Ni foam supported quasi-core-shell structure of ultrathin Ti₃C₂ nanosheets through electrostatic layer-by-layer self-assembly as high rate-performance electrodes of supercapacitors

Supercapacitor, as an important energy storage device, is a critical component for next generation electric power system, due to its high power density and long cycle life. In this study, a novel electrode material with quasi-core-shell structure, consisting of negatively charged few layer Ti₃C₂ nanosheets (FL-Ti₃C₂) and positively charged polyethyleneimine as building blocks, has been prepared by using an electrostatic layer-by-layer self-assembly method, with highly conductive Ni foam to be used as the skeleton. The unique quasi-core-shell structured ultrathin Ti₃C₂ nanosheets provide an excellent electron channel, ion transport channel and large effective contact area, thus leading to a great improvement in electrochemical performance of the material.

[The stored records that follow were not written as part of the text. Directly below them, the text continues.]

A KEGG organism pathway
Organism: Streptomyces roseirectus (Prokaryotes > Bacteria > Actinomycetota > Streptomyces)

## Reaction sequence 1
1) Phosphoenolpyruvate + D-Erythrose 4-phosphate => 2-Dehydro-3-deoxy-D-arabino-heptonate 7-phosphate. Phosphoenolpyruvate + D-Erythrose 4-phosphate + H2O <=> 2-Dehydro-3-deoxy-D-arabino-heptonate 7-phosphate + Orthophosphate (R01826, EC 2.5.1.54). Catalysed by 3-deoxy-7-phosphoheptulonate synthase: IAG44_29605, IAG44_38400, IAG44_38940, IAG44_13955.
2) 2-Dehydro-3-deoxy-D-arabino-heptonate 7-phosphate => 3-Dehydroquinate. 2-Dehydro-3-deoxy-D-arabino-heptonate 7-phosphate <=> 3-Dehydroquinate + Orthophosphate (R03083, EC 4.2.3.4). Catalysed by 3-dehydroquinate synthase: IAG44_33140.
3) 3-Dehydroquinate <=> 3-Dehydroshikimate. 3-Dehydroquinate <=> 3-Dehydroshikimate + H2O (R03084, EC 4.2.1.10). Catalysed by 3-dehydroquinate dehydratase II: aroQ (IAG44_30495).
4) 3-Dehydroshikimate <=> Shikimate. Reaction R02413. No gene of this genome is placed on this step.
5) Shikimate => Shikimate 3-phosphate. ATP + Shikimate <=> ADP + Shikimate 3-phosphate (R02412, EC 2.7.1.71). Catalysed by shikimate kinase: IAG44_33135, IAG44_13935.
6) Shikimate 3-phosphate <=> 5-O-(1-Carboxyvinyl)-3-phosphoshikimate. Phosphoenolpyruvate + Shikimate 3-phosphate <=> Orthophosphate + 5-O-(1-Carboxyvinyl)-3-phosphoshikimate (R03460, EC 2.5.1.19). Catalysed by 3-phosphoshikimate 1-carboxyvinyltransferase: IAG44_26225, aroA (IAG44_13245).
7) 5-O-(1-Carboxyvinyl)-3-phosphoshikimate => Chorismate. 5-O-(1-Carboxyvinyl)-3-phosphoshikimate <=> Chorismate + Orthophosphate (R01714, EC 4.2.3.5). Catalysed by chorismate synthase: aroC (IAG44_33130), aroC (IAG44_13930).

## Reaction sequence 2
1) Chorismate => Anthranilate. Chorismate + Ammonia <=> Anthranilate + Pyruvate + H2O (R00985, EC 4.1.3.27). Catalysed by anthranilate synthase component I: IAG44_29990. Alternatively: Chorismate + L-Glutamine <=> Anthranilate + Pyruvate + L-Glutamate (R00986, EC 4.1.3.27). Catalysed by anthranilate synthase component I: IAG44_29990.
2) Anthranilate <=> N-(5-Phospho-D-ribosyl)anthranilate. N-(5-Phospho-D-ribosyl)anthranilate + Diphosphate <=> Anthranilate + 5-Phospho-alpha-D-ribose 1-diphosphate (R01073, EC 2.4.2.18). Catalysed by anthranilate phosphoribosyltransferase: trpD (IAG44_29465).
3) N-(5-Phospho-D-ribosyl)anthranilate <=> 1-(2-Carboxyphenylamino)-1-deoxy-D-ribulose 5-phosphate (R03509, EC 5.3.1.24). Catalysed by phosphoribosyl isomerase A: priA (IAG44_29955).
4) 1-(2-Carboxyphenylamino)-1-deoxy-D-ribulose 5-phosphate <=> Indoleglycerol phosphate. 1-(2-Carboxyphenylamino)-1-deoxy-D-ribulose 5-phosphate <=> Indoleglycerol phosphate + CO2 + H2O (R03508, EC 4.1.1.48). Catalysed by indole-3-glycerol phosphate synthase: trpC (IAG44_30010), trpC (IAG44_00300).
5) Indoleglycerol phosphate <=> L-Tryptophan. L-Serine + Indoleglycerol phosphate <=> L-Tryptophan + D-Glyceraldehyde 3-phosphate + H2O (R02722, EC 4.2.1.20). Catalysed by tryptophan synthase alpha chain: IAG44_30020, trpA (IAG44_04925); tryptophan synthase beta chain: trpB (IAG44_30015).

## Reaction sequence 3
1) Chorismate <=> Prephenate (R01715, EC 5.4.99.5). Catalysed by chorismate mutase: IAG44_30115; chorismate mutase: IAG44_10700, IAG44_15490.
2) Prephenate => Phenylpyruvate. Prephenate <=> Phenylpyruvate + H2O + CO2 (R01373, EC 4.2.1.51). Catalysed by prephenate dehydratase: pheA (IAG44_21065), pheA (IAG44_07715).
3) Phenylpyruvate <=> L-Phenylalanine. L-Phenylalanine + 2-Oxoglutarate <=> Phenylpyruvate + L-Glutamate (R00694, EC 2.6.1.1, 2.6.1.9). Catalysed by aspartate aminotransferase: IAG44_16160; histidinol-phosphate aminotransferase: hisC (IAG44_20970), IAG44_29935, IAG44_31115.

## Reaction sequence 4
1) Chorismate <=> Prephenate. Reaction R01715 (IAG44_30115, IAG44_10700, IAG44_15490), as in step 1 of reaction sequence 3.
2) Prephenate <=> 3-(4-Hydroxyphenyl)pyruvate. Prephenate + NAD+ <=> 3-(4-Hydroxyphenyl)pyruvate + CO2 + NADH + H+ (R01728, EC 1.3.1.12). Catalysed by prephenate dehydrogenase: IAG44_31610.
3) 3-(4-Hydroxyphenyl)pyruvate <=> L-Tyrosine. L-Tyrosine + 2-Oxoglutarate <=> 3-(4-Hydroxyphenyl)pyruvate + L-Glutamate (R00734, EC 2.6.1.1, 2.6.1.9). Catalysed by aspartate aminotransferase: IAG44_16160; histidinol-phosphate aminotransferase: hisC, IAG44_29935, IAG44_31115.

## Further reactions
  L-Arogenate => L-Phenylalanine. L-Arogenate <=> L-Phenylalanine + H2O + CO2 (R00691, EC 4.2.1.51). Catalysed by prephenate dehydratase: pheA.
  3-Dehydroshikimate => 3,4-Dihydroxybenzoate. 3-Dehydroshikimate <=> 3,4-Dihydroxybenzoate + H2O (R01627, EC 4.2.1.118). Catalysed by 3-dehydroshikimate dehydratase: IAG44_03095.
  Shikimate <=> 3-Dehydroshikimate. Shikimate + NAD+ <=> 3-Dehydroshikimate + NADH + H+ (R06847, EC 1.1.1.24). Catalysed by quinate/shikimate dehydrogenase (NAD+): IAG44_06740.
  Chorismate => (4R,5R)-4,5-Dihydroxycyclohexa-1(6),2-diene-1-carboxylate. Chorismate + H2O <=> (4R,5R)-4,5-Dihydroxycyclohexa-1(6),2-diene-1-carboxylate + Pyruvate (R10583, EC 3.3.2.13). Catalysed by chorismatase: IAG44_38935.
  Indoleglycerol phosphate <=> Indole. Indoleglycerol phosphate <=> Indole + D-Glyceraldehyde 3-phosphate (R02340, EC 4.2.1.20). Catalysed by tryptophan synthase alpha chain: IAG44_30020, trpA; tryptophan synthase beta chain: trpB.
  Indole => L-Tryptophan. L-Serine + Indole <=> L-Tryptophan + H2O (R00674, EC 4.2.1.20). Catalysed by tryptophan synthase alpha chain: IAG44_30020, trpA; tryptophan synthase beta chain: trpB.
  Quinate <=> 3-Dehydroquinate. Quinate + NAD+ <=> 3-Dehydroquinate + NADH + H+ (R01872, EC 1.1.1.24). Catalysed by quinate/shikimate dehydrogenase (NAD+): IAG44_06740.

Name of this pathway: Phenylalanine, tyrosine and tryptophan biosynthesis - Streptomyces roseirectus
KEGG pathway sroi00400
Class: Metabolism > Amino acid metabolism
Organism: Beta vulgaris subsp. vulgaris
Source: MapMan bin assignment (MapMan store resource 534)

Cytosolic peroxidase (2):
bv9_220450_qcfr, bv9_207350_kcwx

Peroxisomal/microsomal peroxidase (2):
bv6_130400_nqyz, bv9_214170_mhkk

Plastidial peroxidase (1):
bv1_007470_ymzt

Monodehydroascorbate reductase (3):
bv3_068160_zufc, bv5_099950_wryd, bv7_159920_fqqu

Dehydroascorbate reductase (2):
bv2_046040_rwoo, bv2_039390_aygx

Glutathione reductase (2):
bv3_069540_erom, bv5_120360_jpwm

Cyt-b561 electron shuttle hemoprotein (5):
bv2_026350_kdtm, bv_009620_cxmc, bv6_141230_nfzd, bv_009630_xgdu, bv7_157680_yznn

Metabolism (21):
bv1_002270_rqps, bv1_002280_jdzm, bv1_004490_tyfq, bv2_025490_drof, bv2_026950_awmz, bv2_027870_jrar, bv2_032020_juxo, bv3_062480_ytps, bv4_081820_kkdp, bv4_088640_yjkq, bv5_101310_xehr, bv5_101330_tdtr, bv5_124210_skcr, bv6_135520_kgzc, bv7_170670_wunk, bv7_172500_jhax, bv8_184830_ufws, bv9_207060_xriz, bv9_222300_eorp, bv_009080_oxfx, bv_014710_acgk

MapMan bin: Redox homeostasis > ascorbate-based redox regulation
Identifier: 10.5
Parent terms: is a Redox homeostasis
Child terms with annotated genes: Redox homeostasis > ascorbate-based redox regulation > cytosolic ascorbate peroxidase (APX) (2); Redox homeostasis > ascorbate-based redox regulation > peroxisomal/microsomal ascorbate peroxidase (APX) (2); Redox homeostasis > ascorbate-based redox regulation > plastidial ascorbate peroxidase (APX) (1); Redox homeostasis > ascorbate-based redox regulation > monodehydroascorbate reductase (MDAR) (3); Redox homeostasis > ascorbate-based redox regulation > dehydroascorbate reductase (DHAR) (2); Redox homeostasis > ascorbate-based redox regulation > glutathione reductase (GR) (2); Redox homeostasis > ascorbate-based redox regulation > cyt-b561 electron shuttle hemoprotein (CYBASC) (5); Redox homeostasis > ascorbate-based redox regulation > ascorbate metabolism (21)
# RNA processing > RNA surveillance > exosome complex > EXO9 core complex > component RRP41

Organism: Miscanthus sinensis
Source: MapMan bin assignment (PLAZA 5.0)

Genes assigned to this bin (3):
- Misin16G224200
- Misin17G237200
- Misin17G237500

Identifier: 16.4.1.1.2
Parent terms: is a RNA processing > RNA surveillance > exosome complex > EXO9 core complex
AGORA2 Streptomyces sp HPH0547: Thiamine metabolism
Organism: Streptomyces sp HPH0547
10 reactions and 8 genes.

1. 4-amino-2-methyl-5-phosphomethylpyrimidine synthetase
   5-amino-1-(5-phospho-D-ribosyl)imidazole + H2O + NAD+ => 4-Amino-2-methyl-5-phosphomethylpyrimidine + 2 Formate + 3 H+ + NADH  (cytosol)
   Genes: HMPREF1486_RS25795
   MetaNetX MNXR68362

2. phosphomethylpyrimidine kinase, EC 2.7.4.7
   4-Amino-2-methyl-5-phosphomethylpyrimidine + ATP => 2-Methyl-4-amino-5-hydroxymethylpyrimidine diphosphate + ADP  (cytosol)
   Genes: HMPREF1486_RS15790
   MetaNetX MNXR69768

3. thiamine-phosphate diphosphorylase, EC 2.5.1.3
   2-Methyl-4-amino-5-hydroxymethylpyrimidine diphosphate + 4-Methyl-5-(2-phosphoethyl)-thiazole + H+ => Diphosphate + Thiamin monophosphate  (cytosol)
   Genes: HMPREF1486_RS07835
   MetaNetX MNXR55960

4. thiamine-phosphate kinase, EC 2.7.4.16
   ATP + Thiamin monophosphate => ADP + Thiamine diphosphate  (cytosol)
   Genes: HMPREF1486_RS15785

5. 4-amino-2-methyl-5-phosphomethylpyrimidine synthetase
   5-amino-1-(5-phospho-D-ribosyl)imidazole + S-Adenosyl-L-methionine => 4-Amino-2-methyl-5-phosphomethylpyrimidine + carbon monoxide + 5-Deoxyadenosine + Formate + 2 H+ + L-methionine  (cytosol)
   Genes: HMPREF1486_RS25795

6. Glycine oxidase, EC 1.4.3.19
   Glycine + O2 => Hydrogen peroxide + Iminoglycine  (cytosol)
   Genes: HMPREF1486_RS07850
   MetaNetX MNXR94114

7. Glycine oxidase, EC 1.4.3.19, 1.4.3.3
   Glycine + H2O + O2 => glyoxylate + Hydrogen peroxide + Ammonium  (cytosol)
   Genes: HMPREF1486_RS07850 or (HMPREF1486_RS19775 or HMPREF1486_RS07295)

8. Thiamin Pyrophosphokinase (Ec 2.7.6.2)
   ATP + Thiamin => AMP + H+ + Thiamine diphosphate  (cytosol)
   KEGG R00619; MetaNetX MNXR104886

9. thiaminase, EC 3.5.99.2
   H2O + Thiamin => 4-Amino-5-hydroxymethyl-2-methylpyrimidine + 4-Methyl-5-(2-hydroxyethyl)-thiazole + H+  (cytosol)
   Genes: HMPREF1486_RS06875
   MetaNetX MNXR5106

10. hydroxymethylpyrimidine kinase (ATP), EC 2.7.1.49
   4-Amino-5-hydroxymethyl-2-methylpyrimidine + ATP => 4-Amino-2-methyl-5-phosphomethylpyrimidine + ADP + H+  (cytosol)
   Genes: HMPREF1486_RS15790
   MetaNetX MNXR2985

Genes: HMPREF1486_RS25795, HMPREF1486_RS07850, HMPREF1486_RS19775, HMPREF1486_RS07295, HMPREF1486_RS15790, HMPREF1486_RS06875, HMPREF1486_RS15785, HMPREF1486_RS07835
Tyrosine metabolism - Kwoniella europaea
KEGG pathway ker00350
Organism: Kwoniella europaea (Eukaryotes > Fungi > Basidiomycetes > Tremellomycetes)
Class: Metabolism > Amino acid metabolism

## Reactions
* L-Tyrosine <=> 3-(4-Hydroxyphenyl)pyruvate. L-Tyrosine + 2-Oxoglutarate <=> 3-(4-Hydroxyphenyl)pyruvate + L-Glutamate (R00734, EC 2.6.1.1, 2.6.1.5, 2.6.1.57, 2.6.1.9). Catalysed by tyrosine aminotransferase: V865_004552 (91103353); histidinol-phosphate aminotransferase: V865_008249 (91107050); aromatic amino acid aminotransferase I / 2-aminoadipate transaminase: V865_001887 (91100691), V865_006494 (91105295), V865_008211 (91107012); aspartate aminotransferase, mitochondrial: V865_005238 (91104039), V865_005242 (91104043).
* 3,4-Dihydroxy-L-phenylalanine => Dopamine. 3,4-Dihydroxy-L-phenylalanine <=> Dopamine + CO2 (R02080, EC 4.1.1.28). Catalysed by aromatic-L-amino-acid/L-tryptophan decarboxylase: V865_005925 (91104726).
* L-Tyrosine => Tyramine. L-Tyrosine <=> Tyramine + CO2 (R00736, EC 4.1.1.28). Catalysed by aromatic-L-amino-acid/L-tryptophan decarboxylase: V865_005925.
* Tyramine => 4-Hydroxyphenylacetaldehyde. Tyramine + H2O + Oxygen <=> 4-Hydroxyphenylacetaldehyde + Ammonia + Hydrogen peroxide (R02382, EC 1.4.3.21). Catalysed by primary-amine oxidase: V865_000004 (91098808), V865_000198 (91099002), V865_000372 (91099176), V865_005104 (91103905), V865_005290 (91104091), V865_008344 (91107145).
* 3-Fumarylpyruvate => Pyruvate + Fumarate. 3-Fumarylpyruvate + H2O <=> Fumarate + Pyruvate (R01085, EC 3.7.1.5). Catalysed by acylpyruvate hydrolase: V865_005660 (91104461).
* 2,4-Dihydroxyhept-2-enedioate => Succinate semialdehyde. Succinate semialdehyde + Pyruvate <=> 2,4-Dihydroxyhept-2-enedioate (R01647, EC 4.1.2.52). Catalysed by 4-hydroxy-2-oxoheptanedioate aldolase: V865_003189 (91101993), V865_003198 (91102002), V865_006517 (91105318), V865_007670 (91106471).
* Succinate semialdehyde => Succinate. Succinate semialdehyde + NAD+ + H2O <=> Succinate + NADH + H+ (R00713, EC 1.2.1.16). Catalysed by succinate-semialdehyde dehydrogenase / glutarate-semialdehyde dehydrogenase: V865_005934 (91104735), V865_006065 (91104866).
* Succinate semialdehyde => Succinate. Succinate semialdehyde + NADP+ + H2O <=> Succinate + NADPH + H+ (R00714, EC 1.2.1.16, 1.2.1.79). Catalysed by succinate-semialdehyde dehydrogenase / glutarate-semialdehyde dehydrogenase: V865_005934, V865_006065.
* Dopamine => 3,4-Dihydroxyphenylacetaldehyde. Dopamine + H2O + Oxygen <=> 3,4-Dihydroxyphenylacetaldehyde + Ammonia + Hydrogen peroxide (R04300, EC 1.4.3.21). Catalysed by primary-amine oxidase: V865_000004, V865_000198, V865_000372, V865_005104, V865_005290, V865_008344.
* 3,4-Dihydroxyphenylethyleneglycol <=> 3,4-Dihydroxymandelaldehyde. 3,4-Dihydroxyphenylethyleneglycol + NAD+ <=> 3,4-Dihydroxymandelaldehyde + NADH + H+ (R04880, EC 1.1.1.1). Catalysed by S-(hydroxymethyl)glutathione dehydrogenase / alcohol dehydrogenase: V865_007863 (91106664); alcohol dehydrogenase, propanol-preferring: V865_000158 (91098962).

## Other genes on the map
* V865_000699 (91099503)
r_4092: diglyceride (1-18:0, 2-16:1) [endoplasmic reticulum membrane] SLIME rxn | diglyceride (1-18:0, 2-16:1) [endoplasmic reticulum membrane] => 0.59496 diglyceride backbone [endoplasmic reticulum membrane] + 0.254413 C16:1 chain [cytoplasm] + 0.284483 C18:0 chain [cytoplasm] | several | - | - | -
r_3556_REV: diglyceride (1-18:0, 2-16:1) transport, cytoplasm-ER membrane (reversible) | diglyceride (1-18:0, 2-16:1) [endoplasmic reticulum membrane] => diglyceride (1-18:0, 2-16:1) [cytoplasm] | several | - | - | -
r_3556: diglyceride (1-18:0, 2-16:1) transport, cytoplasm-ER membrane | diglyceride (1-18:0, 2-16:1) [cytoplasm] => diglyceride (1-18:0, 2-16:1) [endoplasmic reticulum membrane] | several | - | - | -
r_3590: diglyceride (1-18:0, 2-16:1) transport, cytoplasm-lipid particle | diglyceride (1-18:0, 2-16:1) [cytoplasm] => diglyceride (1-18:0, 2-16:1) [lipid particle] | several | - | - | -
r_3590_REV: diglyceride (1-18:0, 2-16:1) transport, cytoplasm-lipid particle (reversible) | diglyceride (1-18:0, 2-16:1) [lipid particle] => diglyceride (1-18:0, 2-16:1) [cytoplasm] | several | - | - | -
r_3642_REV: diglyceride (1-18:0, 2-16:1) transport, nucleus-cytoplasm (reversible) | diglyceride (1-18:0, 2-16:1) [cytoplasm] => diglyceride (1-18:0, 2-16:1) [nucleus] | several | - | - | -
r_3642: diglyceride (1-18:0, 2-16:1) transport, nucleus-cytoplasm | diglyceride (1-18:0, 2-16:1) [nucleus] => diglyceride (1-18:0, 2-16:1) [cytoplasm] | several | - | - | -
r_3674_REV: diglyceride (1-18:0, 2-16:1) transport, mitochondrial membrane-cytoplasm (reversible) | diglyceride (1-18:0, 2-16:1) [cytoplasm] => diglyceride (1-18:0, 2-16:1) [mitochondrial membrane] | several | - | - | -
r_3674: diglyceride (1-18:0, 2-16:1) transport, mitochondrial membrane-cytoplasm | diglyceride (1-18:0, 2-16:1) [mitochondrial membrane] => diglyceride (1-18:0, 2-16:1) [cytoplasm] | several | - | - | -
r_3351: inositolphosphotransferase (PI (1-18:1, 2-16:1) MIPC-A (C24)) | mannosylinositol phosphorylceramide A (C24) [Golgi] + 1-phosphatidyl-1D-myo-inositol (1-18:1, 2-16:1) [Golgi membrane] => inositol phosphomannosylinositol phosphoceramide A (C24) [Golgi] + diglyceride (1-18:1, 2-16:1) [Golgi membrane] | several | 2.-.-.- | C5E0Q3_ZYGRC | -
r_3792_REV: diglyceride (1-18:1, 2-16:1) transport, ER membrane-Golgi membrane (reversible) | diglyceride (1-18:1, 2-16:1) [Golgi membrane] => diglyceride (1-18:1, 2-16:1) [endoplasmic reticulum membrane] | several | - | - | -
r_3792: diglyceride (1-18:1, 2-16:1) transport, ER membrane-Golgi membrane | diglyceride (1-18:1, 2-16:1) [endoplasmic reticulum membrane] => diglyceride (1-18:1, 2-16:1) [Golgi membrane] | several | - | - | -
r_4094: diglyceride (1-18:1, 2-16:1) [endoplasmic reticulum membrane] SLIME rxn | diglyceride (1-18:1, 2-16:1) [endoplasmic reticulum membrane] => 0.592944 diglyceride backbone [endoplasmic reticulum membrane] + 0.254413 C16:1 chain [cytoplasm] + 0.282467 C18:1 chain [cytoplasm] | several | - | - | -
r_3557_REV: diglyceride (1-18:1, 2-16:1) transport, cytoplasm-ER membrane (reversible) | diglyceride (1-18:1, 2-16:1) [endoplasmic reticulum membrane] => diglyceride (1-18:1, 2-16:1) [cytoplasm] | several | - | - | -
r_3557: diglyceride (1-18:1, 2-16:1) transport, cytoplasm-ER membrane | diglyceride (1-18:1, 2-16:1) [cytoplasm] => diglyceride (1-18:1, 2-16:1) [endoplasmic reticulum membrane] | several | - | - | -
r_3591: diglyceride (1-18:1, 2-16:1) transport, cytoplasm-lipid particle | diglyceride (1-18:1, 2-16:1) [cytoplasm] => diglyceride (1-18:1, 2-16:1) [lipid particle] | several | - | - | -
r_3591_REV: diglyceride (1-18:1, 2-16:1) transport, cytoplasm-lipid particle (reversible) | diglyceride (1-18:1, 2-16:1) [lipid particle] => diglyceride (1-18:1, 2-16:1) [cytoplasm] | several | - | - | -
r_3643_REV: diglyceride (1-18:1, 2-16:1) transport, nucleus-cytoplasm (reversible) | diglyceride (1-18:1, 2-16:1) [cytoplasm] => diglyceride (1-18:1, 2-16:1) [nucleus] | several | - | - | -
r_3643: diglyceride (1-18:1, 2-16:1) transport, nucleus-cytoplasm | diglyceride (1-18:1, 2-16:1) [nucleus] => diglyceride (1-18:1, 2-16:1) [cytoplasm] | several | - | - | -
r_3675_REV: diglyceride (1-18:1, 2-16:1) transport, mitochondrial membrane-cytoplasm (reversible) | diglyceride (1-18:1, 2-16:1) [cytoplasm] => diglyceride (1-18:1, 2-16:1) [mitochondrial membrane] | several | - | - | -
r_3675: diglyceride (1-18:1, 2-16:1) transport, mitochondrial membrane-cytoplasm | diglyceride (1-18:1, 2-16:1) [mitochondrial membrane] => diglyceride (1-18:1, 2-16:1) [cytoplasm] | several | - | - | -
r_3352: inositolphosphotransferase (PI (1-16:0, 2-18:1) MIPC-A (C24)) | mannosylinositol phosphorylceramide A (C24) [Golgi] + 1-phosphatidyl-1D-myo-inositol (1-16:0, 2-18:1) [Golgi membrane] => inositol phosphomannosylinositol phosphoceramide A (C24) [Golgi] + diglyceride (1-16:0, 2-18:1) [Golgi membrane] | several | 2.-.-.- | C5E0Q3_ZYGRC | -
r_3793_REV: diglyceride (1-16:0, 2-18:1) transport, ER membrane-Golgi membrane (reversible) | diglyceride (1-16:0, 2-18:1) [Golgi membrane] => diglyceride (1-16:0, 2-18:1) [endoplasmic reticulum membrane] | several | - | - | -
r_3793: diglyceride (1-16:0, 2-18:1) transport, ER membrane-Golgi membrane | diglyceride (1-16:0, 2-18:1) [endoplasmic reticulum membrane] => diglyceride (1-16:0, 2-18:1) [Golgi membrane] | several | - | - | -
r_4089: diglyceride (1-16:0, 2-18:1) [endoplasmic reticulum membrane] SLIME rxn | diglyceride (1-16:0, 2-18:1) [endoplasmic reticulum membrane] => 0.59496 diglyceride backbone [endoplasmic reticulum membrane] + 0.256429 C16:0 chain [cytoplasm] + 0.282467 C18:1 chain [cytoplasm] | several | - | - | -
r_3558_REV: diglyceride (1-16:0, 2-18:1) transport, cytoplasm-ER membrane (reversible) | diglyceride (1-16:0, 2-18:1) [endoplasmic reticulum membrane] => diglyceride (1-16:0, 2-18:1) [cytoplasm] | several | - | - | -
r_3558: diglyceride (1-16:0, 2-18:1) transport, cytoplasm-ER membrane | diglyceride (1-16:0, 2-18:1) [cytoplasm] => diglyceride (1-16:0, 2-18:1) [endoplasmic reticulum membrane] | several | - | - | -
r_3592: diglyceride (1-16:0, 2-18:1) transport, cytoplasm-lipid particle | diglyceride (1-16:0, 2-18:1) [cytoplasm] => diglyceride (1-16:0, 2-18:1) [lipid particle] | several | - | - | -
r_3592_REV: diglyceride (1-16:0, 2-18:1) transport, cytoplasm-lipid particle (reversible) | diglyceride (1-16:0, 2-18:1) [lipid particle] => diglyceride (1-16:0, 2-18:1) [cytoplasm] | several | - | - | -
r_3644_REV: diglyceride (1-16:0, 2-18:1) transport, nucleus-cytoplasm (reversible) | diglyceride (1-16:0, 2-18:1) [cytoplasm] => diglyceride (1-16:0, 2-18:1) [nucleus] | several | - | - | -
r_3644: diglyceride (1-16:0, 2-18:1) transport, nucleus-cytoplasm | diglyceride (1-16:0, 2-18:1) [nucleus] => diglyceride (1-16:0, 2-18:1) [cytoplasm] | several | - | - | -
r_3676_REV: diglyceride (1-16:0, 2-18:1) transport, mitochondrial membrane-cytoplasm (reversible) | diglyceride (1-16:0, 2-18:1) [cytoplasm] => diglyceride (1-16:0, 2-18:1) [mitochondrial membrane] | several | - | - | -
A KEGG organism pathway
Organism: Spirosoma rhododendri (Prokaryotes > Bacteria > Bacteroidota > Spirosoma)

Genes
* HH216_05765: anthranilate synthase component I family protein [K01657; EC 4.1.3.27]
* HH216_05760: aminodeoxychorismate/anthranilate synthase component II [K01658; EC 4.1.3.27]
* HH216_12825: aminodeoxychorismate/anthranilate synthase component II [K01658; EC 4.1.3.27]
* HH216_04805: AMP-binding protein [K01897; EC 6.2.1.3]
* HH216_01635: glycoside hydrolase family 5 protein [K01218; EC 3.2.1.78]
* HH216_10545: glycoside hydrolase [K01218; EC 3.2.1.78]
* HH216_19135: class I SAM-dependent methyltransferase [K20331; EC 2.1.1.349]
* ribD (HH216_12275): bifunctional diaminohydroxyphosphoribosylaminopyrimidine deaminase/5-amino-6-(5-phosphoribosylamino)uracil reductase RibD [K11752; EC 3.5.4.26, 1.1.1.193]
* HH216_06350: DMT family transporter [K09936]
* HH216_10380: DMT family transporter [K09936]
* HH216_23460: HlyD family efflux transporter periplasmic adaptor subunit [K20345]
* yidC (HH216_18485): membrane protein insertase YidC [K03217]
* HH216_04835: protein translocase subunit SecDF [K12257]
* secE (HH216_07650): preprotein translocase subunit SecE [K03073]
* secG (HH216_19885): preprotein translocase subunit SecG [K03075]
* secY (HH216_08775): preprotein translocase subunit SecY [K03076]
* yajC (HH216_03800): preprotein translocase subunit YajC [K03210]
* secA (HH216_07935): preprotein translocase subunit SecA [K03070; EC 7.4.2.8]
* ftsY (HH216_06430): signal recognition particle-docking protein FtsY [K03110]
* ffh (HH216_03260): signal recognition particle protein [K03106; EC 3.6.5.4]
* HH216_12735: phospholipase C, phosphocholine-specific [K01114; EC 3.1.4.3]

This pathway is Quorum sensing - Spirosoma rhododendri.
KEGG pathway srho02024
Class: Cellular Processes > Cellular community - prokaryotes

The specific capacitance of the binder-free FL-Ti₃C₂@Ni foam electrodes reaches 370 F g⁻¹ at the scan rate of 2 mV s⁻¹ and a specific capacitance of 117 F g⁻¹ is obtained even at the scan rate of 1000 mV s⁻¹ in the electrolyte of Li₂SO₄, indicating a high rate performance. In addition, this electrode shows a long-term cyclic stability with a loss of only 13.7% after 10,000 circles. Furthermore, quantitative analysis has been conducted to ensure the relationship between the capacitive contribution and the rate performance of the as-fabricated electrode.